Career Longevity
I'll probably be in a position to Coast / Lean FI in 2 to 3 years, max 5 years, but could stay for 10 years instead and try to make it to FATFI at 40 at typically assumed trajectories for the industry.
I'm bored to death in PE (no one seems to be doing deals in this market - a lot of looking but no closing) but am realising the limitations of our industry.
Every once in a while someone posts on WSO about early retirement and gets good advice, but also gets a significant # of complaints about how stupid it is to retire early, etc.
So I'm asking the reverse - how many of your AN class are even in finance today? What's the real career longevity of our industry?
Because as much I'd like to stay to FATFI, the pyramid gets smaller and smaller at the top, and we are very much in an up or out culture.
Few of the senior people I see add value, even really smart ones, and competition is so tough it ends up being 100% politics anyway.
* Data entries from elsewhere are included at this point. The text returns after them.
SRR9220134.asm1 (Gibbons-Lab/2021_microbiome_course_data): genome-scale metabolic model of an organism or community that the file does not name
File SRR9220134.asm1.xml.gz in the GitHub repository Gibbons-Lab/2021_microbiome_course_data.
Description: This model was built with CarveMe version 1.5.1

The model has 3910 reactions, 2154 metabolites and 1588 genes. Metabolites by compartment: cytosol 1242, periplasm 466, extracellular space 446.
The model file names no subsystems; reactions are grouped by the subsystem or pathway that their identifiers have in BiGG, VMH, KEGG or MetaCyc.

Subsystems (reactions, genes):
- Exchange and demand reactions: 442, 0
- Transport, Inner Membrane: 404, 331
- Transport, Outer Membrane Porin: 282, 12
- Transport: 221, 260
- Alternate Carbon Metabolism: 208, 243
- Glycerophospholipid metabolism: 161, 29
- Cofactor and Prosthetic Group Biosynthesis: 159, 182
- Nucleotide Salvage Pathway: 150, 117
- Fatty Acid Metabolism: 141, 16
- Inorganic Ion Transport and Metabolism: 105, 117
- Transport, Outer Membrane: 86, 27
- PHAs Metabolism: 73, 3
- Transport, extracellular: 64, 78
- Oxidative Phosphorylation: 60, 118
- Arginine and proline metabolism: 58, 53
- Membrane Lipid Metabolism: 57, 23
- Reactions with no subsystem: 54, 49
- Cell Envelope Biosynthesis: 53, 40
- Nucleotide Metabolism: 47, 18
- Amino Acid Metabolism: 44, 20
- Murein Recycling: 38, 47
- Glycolysis / Gluconeogenesis: 32, 63
- Methionine Metabolism: 32, 30
- Purine and Pyrimidine Biosynthesis: 31, 35
- Nitrogen metabolism: 26, 31
- Tyrosine, Tryptophan, and Phenylalanine Metabolism: 24, 37
- Valine, leucine, and isoleucine metabolism: 23, 32
- Transport, ABC system: 23, 28
- Cofactor and Prosthetic Group Metabolism: 22, 28
- Alternate Carbon and Nitrogen source, Amines and Polyamines Metabolism: 21, 14
- Cysteine Metabolism: 20, 40
- Pyruvate metabolism: 20, 46
- Citric Acid Cycle: 19, 40
- Amino acids and related molecules: 18, 18
- Transport, solvent extrusion: 18, 10
- Threonine and Lysine Metabolism: 18, 31
- Glycine and Serine Metabolism: 17, 30
- Folate Metabolism: 17, 21
- Murein Biosynthesis: 16, 20
- Carbohydrates and related molecules: 16, 13
- Pentose phosphate pathway: 15, 28
- Alternate Carbon and Nitrogen source, Dipeptide Metabolism: 14, 2
- Starch and sucrose metabolism: 14, 14
- Butanoate metabolism: 14, 20
- ATP-driven transport: 13, 17
- Histidine metabolism: 13, 14
- Valine, leucine and isoleucine degradation: 12, 17
- Energy Production and Conversion: 11, 9
- Purine metabolism: 11, 9
- Lysine metabolism: 11, 11
- Xenobiotic tolerance: 11, 4
- Aromatic Compounds Degradation, Toluene Pathway: 10, 1
- Carbohydrate Metabolism: 10, 8
- Alanine and Aspartate Metabolism: 10, 20
- Alternate Carbon and Nitrogen source, D Amino acids Metabolism: 9, 2
- 4 hydroxyphenylacetate catabolism: 9, 6
- Glutamate metabolism: 9, 20
- Fructose and mannose metabolism: 8, 15
- Methylglyoxal Metabolism: 8, 16
- Lipid Metabolism: 8, 7
- Phenylalanine, tyrosine and tryptophan biosynthesis: 8, 9
- Aromatic Compound degradation: 8, 7
- Pyrimidine metabolism: 8, 7
- Phosphate and sulfur: 8, 3
- Anaplerotic Reactions: 8, 11
- Metabolite Repair: 8, 2
- Central Metabolism: 7, 12
- Lipids: 7, 12
- Fatty Acid Degradation: 7, 10
- Vitamins and Cofactor Biosynthesis: 7, 6
- Nucleotides: 7, 7
- Glycine, serine and threonine metabolism: 7, 15
- Secondary transporters: 7, 10
- Energy Metabolism: 7, 15
- Fatty acid activation: 7, 6
- Iron uptake and metabolism: 7, 9
- Glyoxylate Metabolism: 6, 12
- Propanoate metabolism: 6, 4
- Heavy Metal Tolerance: 6, 3
- Terpenoid backbone biosynthesis: 6, 4
- NAD Metabolism: 6, 7
- Polyprenyl Metabolism: 6, 4
- Nucleotides and nucleic acids: 5, 5
- Redox Metabolism: 5, 9
- PEP-dependent transporter: 5, 15
- Membrane bioenergetics: 5, 17
- Glyoxylate and dicarboxylate metabolism: 5, 11
- Folate biosynthesis: 5, 5
- Glycolysis: 4, 3
- Aromatic Acid Breakdown: 4, 7
- Lysine biosynthesis: 4, 2
- Selenoamino acid metabolism: 4, 6
- TCA cycle: 4, 7
- Sulfur metabolism: 4, 5
- Galactose metabolism: 4, 3
- Fatty acid synthesis: 4, 7
- Xylan Metabolism: 4, 1
- penicillin breakdown: 3, 4
- Riboflavin metabolism: 3, 7
- Phosphonate and phosphinate metabolism: 3, 1
- Purine metabolism (De novo): 3, 4
- Glycerolipid metabolism: 3, 10
- Vitamin B12 and protoheme metabolism: 3, 2
- Nicotinate and nicotinamide metabolism: 3, 2
- Cell Envelope Biosynthesis, Cellulose Metabolism: 3, 5
- Lysine degradation: 3, 4
- One carbon pool by folate: 3, 5
- Oxidoreduction of electron transfer metabolites: 3, 5
- Alternate Carbon source: 3, 4
- Glutathione metabolism: 3, 4
- Respiratory chain: 3, 11
- Inorganic polyphosphates metabolism: 3, 2
- Channel-type facilitator: 3, 10
- Cell Wall/Membrane/Envelope Metabolism: 3, 3
- Pantothenate and CoA biosynthesis: 2, 2
- Ubiquinone and other terpenoid-quinone biosynthesis: 2, 2
- Thiamine metabolism: 2, 2
- Coenzymes and prosthetic groups: 2, 2
- Stickland Reaction: 2, 2
- beta-Alanine metabolism: 2, 2
- Alternate Carbon and Nitrogen source, Ectoine Metabolism: 2, 2
- ROS Detoxification: 2, 4
- Glycerolipid Synthesis: 2, 2
- Other Amino Acid Metabolism: 2, 2
- Sulfite metabolism: 2, 4
- Putative Transporters: 2, 2
- Glucan Metabolism: 2, 1
- Tyrosine metabolism: 2, 2
- Transport of unknown mechanism: 2, 1
- Mannitol Metabolism: 2, 1
- Nitrite metabolism: 2, 2
- Biomass and maintenance functions: 2, 2
- Tryptophan metabolism: 2, 5
- Gluconeogenesis: 2, 4
- Phenylalanine metabolism: 2, 1
- Aminosugar metabolism: 2, 4
- Alternate Carbon: 1, 1
- Alanine, aspartate and glutamate metabolism: 1, 2
- Aromatic Compounds Degradation, B Ketoadipate pathway: 1, 2
- Benzoate degradation: 1, 2
- Urea cycle and metabolism of amino groups: 1, 1
- Cofactor and Prosthetic Group Biosynthesis, Thiamine Metabolism: 1, 0
- PHB byosynthesis: 1, 1
- Aminosugars metabolism: 1, 1
- Amino acid metabolism: Valine, Leucine and Isoleucine biosynthesis: 1, 3
- Alternate Carbon, Butanediol Metabolism: 1, 2
- Vitamins & Cofactor Biosynthesis: 1, 0
- IMP Biosynthesis: 1, 2
- Ubiquinone Biosynthesis: 1, 1
- Cofactor and Prosthetic Group Biosynthesis, Pantothenate and CoA Biosynthesis: 1, 1
- Urea cycle/amino group metabolism: 1, 1
- ARG transport: 1, 1
- Other function: 1, 1
- Carbon metabolism: 1, 2
- UTP/CTP de novo Synthesis: 1, 1
- Alternate Carbon, Ascorbate and Aldarate Metabolism: 1, 1
- Pyrimidine catabolism: 1, 2
- Methionine Salvage: 1, 0
- Methane metabolism: 1, 11
- Photosynthesis: 1, 2
- Cholesterol metabolism: 1, 3
- Calvin cycle/Pentose phosphate pathway: 1, 1
- Hydrogen production: 1, 2
- Phenylacetyl-CoA pathway: 1, 1
- Teichoic acid biosynthesis: 1, 1
- Citrate cycle (TCA cycle): 1, 1
- Fatty acid elongation: 1, 8
- Laminarine Metabolism: 1, 1
- Cofactor and Prosthetic Group Biosynthesis, Terpenoid backbone biosynthesis: 1, 1
- Inositol phosphate metabolism: 1, 1
- 1 2 Propanediol Catabolism: 1, 3
- Inositol Metabolism: 1, 2
- Cofactor biosynthesis: Folate biosynthesis: 1, 1
- Other: 1, 0
- NO3 transport: 1, 2
- Porphyrin and chlorophyll metabolism: 1, 1
- Aromatic Compounds Degradation, Phenylacetyl CoA Catabolom: 1, 0
- Pyruvate metabolism/TCA Reactions: 1, 1
- Glyoxylate Biosynthesis: 1, 0
- Aromatic Compounds Degradation, Homogentisate pathway: 1, 0
- Phosphonate and phosphate metabolism: 1, 2
- CoA Biosynthesis: 1, 1
- Amino acid metabolism: Proline and Arginine metabolism: 1, 0
- Translation: 1, 2
- Vitamin B6 metabolism: 1, 2
- Raffinose Metabolism: 1, 0
- siderophore biosynthesis: 1, 1
- superoxide radicals degradation: 1, 1
- FUM transport: 1, 1
- Sulfur Cysteine and methionine metabolism: 1, 1
- UREA CYCLE: 1, 1

Biomass reaction Biomass reaction: 0.000223 10-Formyltetrahydrofolate + 0.513689 L-Alanine + 0.000223 S-Adenosyl-L-methionine + 0.295792 L-Arginine + 0.241055 L-Asparagine + 0.241055 L-Aspartate + 54.1248 ATP + 0.005205 Calcium + 0.005205 Chloride + 0.000576 Coenzyme A + 0.0001 Co2+ + 0.133508 CTP + 0.000709 Copper + 0.09158 L-Cysteine + 0.026166 DATP + 0.027017 DCTP + 0.027017 DGTP + 0.026166 DTTP + 0.000223 Flavin adenine dinucleotide oxidized + 0.006715 Fe2+ + 0.007808 Iron (Fe3+) + 0.26316 L-Glutamine + 0.26316 L-Glutamate + 0.612638 Glycine + 0.215096 GTP + 48.6015 H2O + 0.094738 L-Histidine + 0.290529 L-Isoleucine + 0.195193 Potassium + 0.450531 L-Leucine + 0.343161 L-Lysine + 0.153686 L-Methionine + 0.008675 Magnesium + 0.000223 5,10-Methylenetetrahydrofolate + 0.000691 Manganese + 0.0001 Menaquinol 8 + 0.001831 Nicotinamide adenine dinucleotide + 0.000447 Nicotinamide adenine dinucleotide phosphate + 0.185265 L-Phenylalanine + 0.221055 L-Proline + 0.000223 Pyridoxal 5'-phosphate + 0.000223 Riboflavin C17H20N4O6 + 0.215792 L-Serine + 0.004338 Sulfate + 0.000223 5,6,7,8-Tetrahydrofolate + 0.000223 Thiamine diphosphate + 0.253687 L-Threonine + 0.056843 L-Tryptophan + 0.137896 L-Tyrosine + 0.1 Undecaprenyl-diphospho-N-acetylmuramoyl-(N-acetylglucosamine)-L-ala-D-glu-meso-2,6-diaminopimeloyl-D-ala-D-ala + 0.144104 UTP + 0.423162 L-Valine + 0.000341 Zinc => 53.95 ADP + 53.95 H+ + 53.9457 Phosphate + 0.773903 Diphosphate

I'm in Asia and there aren't alot of MM funds to start with, much less any worth going to. Striking it out on your own is tough for the same reason that it's hard for MM funds to thrive and grow - it's one massive oligarchy and who you know is more or less how you get deals closed, you can be close to an idiot so long as you're not an utter idiot.
Alot of reasonably smart people aged 35 & up that I see are in:
- Family offices making the same base as an IBD associate, with variable lifestyle and comp
- Moving from firm to firm / trying to late entry into a SWF / Pension Fund type for the stability, and being really under-ranked in the process, meaning that a VP works like an analyst and banks only as much as an associate, with none of the carry that you go into PE for
Taking a break / slowing down to make it sustainable isn't that easy either: Can't really take sabbaticals (unless you get a liquidity event), can't dial down work the way doctors can by going in a few days only.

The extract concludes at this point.